Quels sont les produits précis rappelés en décembre 2023 pour le foie gras et le saumon en France ?

En décembre 2023, deux familles de produits ont fait l’objet d’un rappel en France. D’un côté, un foie gras de canard entier du Sud-Ouest, marque « Le Traiteur », vendu en barquettes de dix tranches de 300 g chez Carrefour, avec les lots 405 300 000 407218 et 405 311 000 407218. De l’autre, des plaquettes de saumon fumé Delpeyrat, origine Norvège, commercialisées en particulier dans les magasins Leclerc, lot J2980003, en raison d’une suspicion de contamination à Listeria monocytogenes.

Que faire si j’ai consommé du saumon ou du foie gras concernés par un rappel ?

Si le produit a déjà été consommé, il n’est plus possible de le rapporter, mais il reste utile de noter le nom du produit, le lot et la date de consommation. En l’absence de symptômes, une simple surveillance suffit, surtout pour le saumon concerné par la Listeria. En cas de fièvre, maux de tête, courbatures ou malaise inhabituel dans les semaines suivant l’ingestion, un contact rapide avec un médecin s’impose, en mentionnant le rappel. Pour les femmes enceintes, les personnes âgées ou immunodéprimées, le seuil de vigilance doit être plus bas.

Comment vérifier si un produit dans mon frigo fait partie d’un rappel en cours ?

La méthode la plus fiable consiste à comparer l’étiquette de votre produit avec les informations publiées sur le site Rappel Conso : marque, nom exact, conditionnement, date limite de consommation et numéro de lot. Si l’un de ces éléments diffère, le produit n’est généralement pas concerné. Conserver les emballages jusqu’à la fin de la consommation est donc essentiel. Les enseignes affichent également les avis de rappel en magasin, mais la vérification directe en ligne, à partir du frigo, reste la solution la plus pratique.

Suis-je obligé de fournir un ticket de caisse pour être remboursé lors d’un rappel ?

Non. Dans le cadre d’un rappel officiel lié à un risque pour la sécurité alimentaire, les enseignes ont l’obligation de reprendre les produits concernés et de les rembourser, même sans ticket de caisse. Il suffit en général de présenter le produit ou son emballage avec le numéro de lot visible. Certains magasins proposent un avoir, d’autres un remboursement direct en caisse, mais l’absence de justificatif d’achat ne doit pas être un frein au retour.

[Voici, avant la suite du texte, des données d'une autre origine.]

Organism: Homo sapiens
Source: CM4AI KOLF21J CRISPRi Gene Perturbation Atlas, Harmonizome

Up-regulated genes (433):
SEC13, PCDHA6, LOX, OXTR, YAF2, DNAH5, CACNA1G, CD48, FRS3, APLP1, OR6B1, GABRB1, PTX3, TMEM52, CRB2, TSSK6, ZNF283, ERFL, ZNF763, H1-1, CTDP1, CST6, SLCO1C1, PUS10, PRSS50,
ADCY7, CKS1B, CCDC15, LPGAT1, EFCC1, GLRA1, IL20RA, PHYHIP, EPS15L1, CRHR2, TBC1D28, CLPSL2, DCUN1D3, PCDHA12, SPART, ERVV-2, PROX1, DPEP1, MYNN, EIF4E, BOLL, AOC3, LRRTM2, OR6A2, KCNJ8,
C10orf143, RSPO3, KLF11, GPATCH11, TIMMDC1, NBDY, PAPPA2, MRPS17, FXYD2, BRD3OS, RAI1, VPS39, RAD51AP2, RTTN, ZFAT, CFAP74, CERS3, DCAF12L2, PWWP3B, REPS1, CCDC180, KIN, NPTX1, HAPLN1, MID2,
MAGEA4, LUC7L3, GGACT, TUBGCP3, H2BC1, BLOC1S1, RPS16, JPH2, NBPF10, CHRNA4, TMEM129, GRIA2, GRPR, ADTRP, CA1, MAN1B1, CX3CL1, C4orf51, GNAT2, H2BC13, CD247, CHGA, SKIC2, HCLS1, EOLA2,
SFRP5, ANKDD1B, SERF1A, CCDC92, RPL9, VPS37D, MAP6, KHNYN, TRAF3IP3, KCNJ4, HUS1, EBI3, SPTAN1, GAB3, SNCB, HUS1B, LIG4, CFB, CFAP44, CCDC159, ECRG4, SLC30A4, CCDC172, GHRHR, RPS10,
DMGDH, HPCAL4, GPRASP3, SLC5A7, ZNF835, SLA, PLEKHG4, APOLD1, GNRH1, CREG2, NPM2, SATL1, CARD14, ZNF385C, PKLR, FAAP24, PSMB5, BCL2L10, VPREB3, ZFAND2A, GPATCH3, PRADC1, OTUD1, SEMA7A, PSTPIP1,
AHSP, ZBTB4, TBL3, CILP2, CAPN6, PAN3, ARRDC4, GPR137, MDFIC2, MYH15, SLC66A1, SLC2A9, SLC16A6, RPS17, KCNJ13, EDC3, IMMP1L, ZNF25, ART4, TOM1, CYP27B1, ZC3H11A, GLRA3, LEAP2, HDAC6,
SSH3, SPHKAP, PLPPR5, CACNG4, MAN2B2, MMP28, ZNG1F, ARMCX4, SIX1, EHHADH, WDR74, SYCP3, KRT3, FMO1, OOSP3, SH2D5, FGFR3, OSMR, CPA6, ABI3, HACD4, RGS8, ONECUT2, INSC, KIAA0040,
PRKAR1A, AHSG, ADAM12, SLC7A14, SMURF1, TMEM229A, FZD4, ZNF554, CC2D2B, SYCE1L, SSR1, TRPV2, HRH4, IRGM, ALX4, SLC30A2, LOXL4, C2orf81, FMR1NB, C1orf74, TEX52, SPIN3, RBL1, EBF4, C3,
SACK1B, KCNJ3, MMRN2, DNAAF3, PDLIM3, CARMIL3, GPR83, CUEDC1, PDE12, DRP2, MMP9, NRBP2, COLEC11, NIBAN3, B3GNT4, VILL, ENO3, CCNT2, AZIN2, PPARGC1A, EFCAB12, IRAK3, CASKIN2, KCNH3, CALCA,
VOPP1, HIGD1A, UBXN10, ADPRHL1, NUP88, ITGB1BP2, DLL4, ARSL, ZSCAN22, PRXL2C, BTLA, NOX1, OIT3, WNT5B, THBS2, AGBL1, NPNT, LTBR, NUDT10, SLC4A9, IRAG2, IL17RC, ZNF703, IRF5, ARMCX6,
LDHAL6A, HAUS7, MBD6, VSTM2A, NEK1, SPMIP4, ANKRD27, CYTIP, PPM1J, ZNF442, CPZ, SLIRP, PLN, CAPN11, DEGS2, GMPPA, TEKT3, L1TD1, STAT4, GEMIN5, FSCN3, ZBBX, PCDHGA8, CD40, PCDH17,
MGARP, LCP2, RASGRP4, BST1, FNDC4, METTL22, FKBP2, FAM9C, ZFP62, VGF, PLA2G2C, IL18R1, NUFIP1, SDHD, KLK14, SPATA20, TBC1D24, EFCAB8, RUFY3, XNDC1N, L1CAM, GMPPB, CD6, C16orf96, GPSM3,
EYA4, TCTN1, ZDHHC22, FAM90A1, EMILIN2, RERGL, ALDH1A3, TSKS, CCNI2, COXFA4L2, ADH6, LCP1, ZNF491, PCSK6, PABPC1, LDLRAD1, PCDHGA1, CCL5, IFT70B, C1orf53, ERMP1, TMPRSS11E, OR2B6, TBCK, SYCP2L,
KCNE5, SCNN1B, TRAF1, CHCT1, BAIAP3, LCAT, TIGD6, CCDC178, CDK3, EHBP1, KCNB1, ZNF157, LOC728743, IKZF1, NOXO1, PLD5, TAF9, EXOC1L, HDAC10, MN1, ESYT3, GOLGA8R, RAB9A, VGLL3, MYO1B,
BTN3A3, NPIPA5, RTN3, ZBTB48, OVCH2, ACP5, ABRA, CFAP53, LGALS3, WNT9A, DCLRE1A, RSPH6A, NUTM2E, WNT7B, NLRP14, ZNF395, PCSK1, CD53, CIST1, TAC1, ERAS, NOTUM, NAP1L1, GFRA3, LMO3,
ZNF860, MPZL2, COL8A1, CHRNB4, PAPOLA, TBC1D9, ZNF79, PM20D1, LCN1, PON1, DOC2A, VTI1B, SNAI2, ZDHHC11B, PCDHB10, SCN3B, DYRK1B, ATAD3B, CHGB, STYXL2, BSND, CYP4F12, VPS28, APOBEC2, AJM1,
PRKD1, EVI2A, RUMY2, CRLF2, FBLN5, ACBD4, SLC17A6, MYL5

Silenced gene: RIOK1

Comment continuer à consommer foie gras et saumon en restant serein après ces rappels ?

Il reste possible de garder le foie gras et le saumon dans ses menus en adoptant quelques réflexes : vérifier régulièrement Rappel Conso, privilégier les circuits où la traçabilité est claire, respecter la chaîne du froid et les dates limites, et adapter ses choix si l’on fait partie d’un public fragile. Varier ses entrées de fêtes avec davantage de fromages, de terrines maison ou de poissons bien cuits permet aussi de ne pas dépendre d’une seule catégorie de produits. Au final, une alimentation diversifiée et quelques vérifications simples limitent très nettement les risques liés aux rappels ponctuels.